Fish diversity and habitat

 

May 12, 2023



All fish have value whether or not anglers typically pursue them. Native fish species benefit their ecosystems and the DNR is bringing more attention toward, and focus on, responsibly managing native fish species.

Although not every kind of fish lives everywhere, 162 species of fish can be found in Minnesota waters. Walleye are the most sought-after fish in Minnesota, followed by crappie, then sunfish, northern pike and bass, and all these are native to Minnesota. But there is a whole array of other fish that anglers try to catch, or sometimes catch accidentally. Lesser known, native fish include species such as gar, redhorse, suckers, bowfin, buffalos, carpsuckers, drum (sheepshead), sturgeon and paddlefish.

Culvert improvements, dam removals and habitat restorations have major benefits for fish populations across watersheds and major rivers like the Minnesota, Mississippi, Red, St. Croix and St. Louis. Since 2015, the DNR and its partners have restored fish passage at 26 dams, replaced 33 culverts and completed 19 habitat restorations.

Protecting and restoring fish habitat supports the millions of naturally reproduced fish caught by anglers each year. For example, roughly 85 percent of the walleye caught and kept by anglers are the product of natural reproduction, from lakes where walleye grow naturally.

Improving opportunities for fish habitat connectively also makes the fishing better, as fish are allowed to move into additional habitats. Some migratory native fish like paddlefish, blue sucker and black buffalo are threatened or of special concern and directly benefit from increased habitat connectivity.

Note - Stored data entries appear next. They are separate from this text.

Biosynthesis of nucleotide sugars - Citrobacter sp. TBCP-5362
KEGG pathway ciq01250
Organism: Citrobacter sp. TBCP-5362 (Prokaryotes > Bacteria > Enterobacteria > Citrobacter)
Only part of this genome's gene assignments is listed here.
Class: Pathway map

UDP-MurNAc biosynthesis, Fru-6P => UDP-MurNAc (module M00995, complete in this genome):
1. D-Fructose 6-phosphate => D-Glucosamine 6-phosphate. L-Glutamine + D-Fructose 6-phosphate <=> L-Glutamate + D-Glucosamine 6-phosphate (R00768, EC 2.6.1.16). Catalysed by glutamine---fructose-6-phosphate transaminase (isomerizing): glmS (FD428_21620).
2. D-Glucosamine 6-phosphate => alpha-D-Glucosamine 1-phosphate. alpha-D-Glucosamine 1-phosphate <=> D-Glucosamine 6-phosphate (R02060, EC 5.4.2.10). Catalysed by phosphoglucosamine mutase: glmM (FD428_02660).
3. alpha-D-Glucosamine 1-phosphate => N-Acetyl-alpha-D-glucosamine 1-phosphate. Acetyl-CoA + alpha-D-Glucosamine 1-phosphate <=> CoA + N-Acetyl-alpha-D-glucosamine 1-phosphate (R05332, EC 2.3.1.157). Catalysed by bifunctional UDP-N-acetylglucosamine pyrophosphorylase / glucosamine-1-phosphate N-acetyltransferase: glmU (FD428_21615).
4. N-Acetyl-alpha-D-glucosamine 1-phosphate => UDP-N-acetyl-alpha-D-glucosamine. UTP + N-Acetyl-alpha-D-glucosamine 1-phosphate <=> Diphosphate + UDP-N-acetyl-alpha-D-glucosamine (R00416, EC 2.7.7.23). Catalysed by bifunctional UDP-N-acetylglucosamine pyrophosphorylase / glucosamine-1-phosphate N-acetyltransferase: glmU.
5. UDP-N-acetyl-alpha-D-glucosamine => UDP-N-acetyl-3-(1-carboxyvinyl)-D-glucosamine. Phosphoenolpyruvate + UDP-N-acetyl-alpha-D-glucosamine <=> UDP-N-acetyl-3-(1-carboxyvinyl)-D-glucosamine + Orthophosphate (R00660, EC 2.5.1.7). Catalysed by UDP-N-acetylglucosamine 1-carboxyvinyltransferase: murA (FD428_02595).
6. UDP-N-acetyl-3-(1-carboxyvinyl)-D-glucosamine => UDP-N-acetylmuramate. UDP-N-acetylmuramate + NAD+ <=> UDP-N-acetyl-3-(1-carboxyvinyl)-D-glucosamine + NADH + H+ (R03191, EC 1.3.1.98). Catalysed by UDP-N-acetylmuramate dehydrogenase: murB (FD428_20435). Alternatively: UDP-N-acetylmuramate + NADP+ <=> UDP-N-acetyl-3-(1-carboxyvinyl)-D-glucosamine + NADPH + H+ (R03192, EC 1.3.1.98). Catalysed by UDP-N-acetylmuramate dehydrogenase: murB.

ADP-LDmanHep biosynthesis, sedoheptulose-7P => ADP-LDmanHep (module M00064, complete in this genome):
1. Sedoheptulose 7-phosphate <=> D-glycero-beta-D-manno-Heptose 7-phosphate (R05645, EC 5.3.1.28). Catalysed by D-sedoheptulose 7-phosphate isomerase: lpcA (FD428_17170).
2. D-glycero-beta-D-manno-Heptose 7-phosphate => D-glycero-beta-D-manno-Heptose 1,7-bisphosphate. ATP + D-glycero-beta-D-manno-Heptose 7-phosphate <=> ADP + D-glycero-beta-D-manno-Heptose 1,7-bisphosphate (R05646, EC 2.7.1.167). Catalysed by D-beta-D-heptose 7-phosphate kinase / D-beta-D-heptose 1-phosphate adenosyltransferase: hldE (FD428_03250).
3. D-glycero-beta-D-manno-Heptose 1,7-bisphosphate => D-glycero-beta-D-manno-Heptose 1-phosphate. D-glycero-beta-D-manno-Heptose 1,7-bisphosphate + H2O <=> D-glycero-beta-D-manno-Heptose 1-phosphate + Orthophosphate (R05647, EC 3.1.3.82). Catalysed by D-glycero-D-manno-heptose 1,7-bisphosphate phosphatase: gmhB (FD428_17260).
4. D-glycero-beta-D-manno-Heptose 1-phosphate => ADP-D-glycero-beta-D-manno-heptose. ATP + D-glycero-beta-D-manno-Heptose 1-phosphate <=> Diphosphate + ADP-D-glycero-beta-D-manno-heptose (R05644, EC 2.7.7.70). Catalysed by D-beta-D-heptose 7-phosphate kinase / D-beta-D-heptose 1-phosphate adenosyltransferase: hldE.
5. ADP-D-glycero-beta-D-manno-heptose <=> ADP-L-glycero-beta-D-manno-heptose (R05176, EC 5.1.3.20). Catalysed by ADP-L-glycero-D-manno-heptose 6-epimerase: rfaD (FD428_00510).

CMP-KDO biosynthesis, ribulose-5P => CMP-KDO (module M00063, complete in this genome):
1. D-Ribulose 5-phosphate => D-Arabinose 5-phosphate. D-Arabinose 5-phosphate <=> D-Ribulose 5-phosphate (R01530, EC 5.3.1.13). Catalysed by arabinose-5-phosphate isomerase: kdsD (FD428_02555).
2. D-Arabinose 5-phosphate => 3-Deoxy-D-manno-octulosonate 8-phosphate. 3-Deoxy-D-manno-octulosonate 8-phosphate + Orthophosphate <=> Phosphoenolpyruvate + D-Arabinose 5-phosphate + H2O (R03254, EC 2.5.1.55). Catalysed by 2-dehydro-3-deoxyphosphooctonate aldolase (KDO 8-P synthase): kdsA (FD428_10060).
3. 3-Deoxy-D-manno-octulosonate 8-phosphate => 3-Deoxy-D-manno-octulosonate. 3-Deoxy-D-manno-octulosonate 8-phosphate + H2O <=> 3-Deoxy-D-manno-octulosonate + Orthophosphate (R03350, EC 3.1.3.45). Catalysed by 3-deoxy-D-manno-octulosonate 8-phosphate phosphatase (KDO 8-P phosphatase): kdsC (FD428_02550).
4. 3-Deoxy-D-manno-octulosonate => CMP-3-deoxy-D-manno-octulosonate. CTP + 3-Deoxy-D-manno-octulosonate <=> Diphosphate + CMP-3-deoxy-D-manno-octulosonate (R03351, EC 2.7.7.38). Catalysed by 3-deoxy-manno-octulosonate cytidylyltransferase (CMP-KDO synthetase): kdsB (FD428_13440).

dTDP-D-Fuc4NAc biosynthesis, Glc-1P => dTDP-D-Fuc4NAc (module M01025, complete in this genome):
1. D-Glucose 1-phosphate => dTDP-glucose. dTTP + D-Glucose 1-phosphate <=> Diphosphate + dTDP-glucose (R02328, EC 2.7.7.24). Catalysed by glucose-1-phosphate thymidylyltransferase: rfbA (FD428_21325).
2. dTDP-glucose => dTDP-4-oxo-6-deoxy-D-glucose. dTDP-glucose <=> dTDP-4-oxo-6-deoxy-D-glucose + H2O (R06513, EC 4.2.1.46). Catalysed by dTDP-glucose 4,6-dehydratase: rffG (FD428_21330).
3. dTDP-4-oxo-6-deoxy-D-glucose => dTDP-4-amino-4,6-dideoxy-D-galactose. dTDP-4-amino-4,6-dideoxy-D-galactose + 2-Oxoglutarate <=> dTDP-4-oxo-6-deoxy-D-glucose + L-Glutamate (R04438, EC 2.6.1.59). Catalysed by dTDP-4-amino-4,6-dideoxygalactose transaminase: rffA (FD428_21315).
4. dTDP-4-amino-4,6-dideoxy-D-galactose => dTDP-4-acetamido-4,6-dideoxy-alpha-D-galactose. Reaction R10142. No gene of this genome is placed on this step.

GDP-Man biosynthesis, Fru-6P => GDP-Man (module M01000, complete in this genome):
1. D-Fructose 6-phosphate <=> D-Mannose 6-phosphate. D-Mannose 6-phosphate <=> D-Fructose 6-phosphate (R00772, EC 5.3.1.8). Catalysed by mannose-6-phosphate isomerase: manA (FD428_11560).
2. D-Mannose 6-phosphate <=> D-Mannose 1-phosphate (R01818, EC 5.4.2.8). Catalysed by phosphomannomutase: cpsG (FD428_08025).
3. D-Mannose 1-phosphate => GDP-mannose. GTP + D-Mannose 1-phosphate <=> Diphosphate + GDP-mannose (R00885, EC 2.7.7.13). Catalysed by mannose-1-phosphate guanylyltransferase: cpsB (FD428_08020).

UDP-Gal biosynthesis, Gal => UDP-Gal (module M00554, complete in this genome):
1. alpha-D-Galactose => alpha-D-Galactose 1-phosphate. ATP + alpha-D-Galactose <=> ADP + alpha-D-Galactose 1-phosphate (R01092, EC 2.7.1.6). Catalysed by galactokinase: galK (FD428_14580).
2. alpha-D-Galactose 1-phosphate => UDP-alpha-D-galactose. UDP-glucose + alpha-D-Galactose 1-phosphate <=> D-Glucose 1-phosphate + UDP-alpha-D-galactose (R00955, EC 2.7.7.12). Catalysed by UDPglucose--hexose-1-phosphate uridylyltransferase: galT (FD428_14575).

GDP-DDmanHep biosynthesis, sedoheptulose-7P => GDP-DDmanHep (module M01028, partly present):
1. Sedoheptulose 7-phosphate <=> D-glycero-alpha-D-manno-Heptose 7-phosphate (R09769, EC 5.3.1.28). Catalysed by D-sedoheptulose 7-phosphate isomerase: lpcA.
2. D-glycero-alpha-D-manno-Heptose 7-phosphate => D-glycero-alpha-D-manno-Heptose 1,7-bisphosphate. Reaction R09770. No gene of this genome is placed on this step.
3. D-glycero-alpha-D-manno-Heptose 1,7-bisphosphate => D-glycero-alpha-D-manno-Heptose 1-phosphate. D-glycero-alpha-D-manno-Heptose 1,7-bisphosphate + H2O <=> D-glycero-alpha-D-manno-Heptose 1-phosphate + Orthophosphate (R09771, EC 3.1.3.83). Catalysed by D-glycero-D-manno-heptose 1,7-bisphosphate phosphatase: gmhB.
4. D-glycero-alpha-D-manno-Heptose 1-phosphate => GDP-D-glycero-alpha-D-manno-heptose. Reaction R09772. No gene of this genome is placed on this step.

Further reactions:
GDP-mannose => GDP-4-dehydro-6-deoxy-D-mannose. GDP-mannose <=> GDP-4-dehydro-6-deoxy-D-mannose + H2O (R00888, EC 4.2.1.47). Catalysed by GDPmannose 4,6-dehydratase: gmd (FD428_08000).
1,6-Anhydro-N-acetyl-beta-muramate => N-Acetylmuramic acid 6-phosphate. ATP + 1,6-Anhydro-N-acetyl-beta-muramate + H2O <=> ADP + N-Acetylmuramic acid 6-phosphate (R12755, EC 2.7.1.170). Catalysed by anhydro-N-acetylmuramic acid kinase: anmK (FD428_11680).
D-Glucose 1-phosphate => UDP-glucose. UTP + D-Glucose 1-phosphate <=> Diphosphate + UDP-glucose (R00289, EC 2.7.7.9). Catalysed by UTP--glucose-1-phosphate uridylyltransferase: galF (FD428_08055), galU (FD428_10200).
UDP-glucose <=> UDP-alpha-D-galactose (R00291, EC 5.1.3.2). Catalysed by UDP-glucose 4-epimerase: galE (FD428_14570).
D-Glucose 1-phosphate => ADP-glucose. ATP + D-Glucose 1-phosphate <=> Diphosphate + ADP-glucose (R00948, EC 2.7.7.27). Catalysed by glucose-1-phosphate adenylyltransferase: glgC (FD428_01480).
alpha-D-Glucose 6-phosphate <=> D-Fructose 6-phosphate (R13199, EC 5.3.1.9). Catalysed by glucose-6-phosphate isomerase: FD428_20165.

Modules complete in this genome:
CMP-KDO biosynthesis, ribulose-5P => CMP-KDO (M00063)
ADP-LDmanHep biosynthesis, sedoheptulose-7P => ADP-LDmanHep (M00064)
UDP-Glc biosynthesis, Glc => UDP-Glc (M00549)
UDP-Gal biosynthesis, Gal => UDP-Gal (M00554)
UDP-GlcNAc biosynthesis, prokaryotes, Fru-6P => UDP-GlcNAc (M00909)
UDP-MurNAc biosynthesis, Fru-6P => UDP-MurNAc (M00995)
UDP-Galf biosynthesis, UDP-Glc => UDP-Galf (M01004)
dTDP-D-Fuc4NAc biosynthesis, Glc-1P => dTDP-D-Fuc4NAc (M01025)
GDP-Man biosynthesis, Fru-6P => GDP-Man (M01000)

The aquatic resources, including fish, in our lakes, rivers, and streams reflect both natural and human influences. Important influences include those directly affecting the waterbody in question and those present further away within the watershed (i.e., the land and water that flow to that waterbody). Better water quality and diverse, intact plant communities support a greater diversity of fish, birds, frogs and other aquatic animals.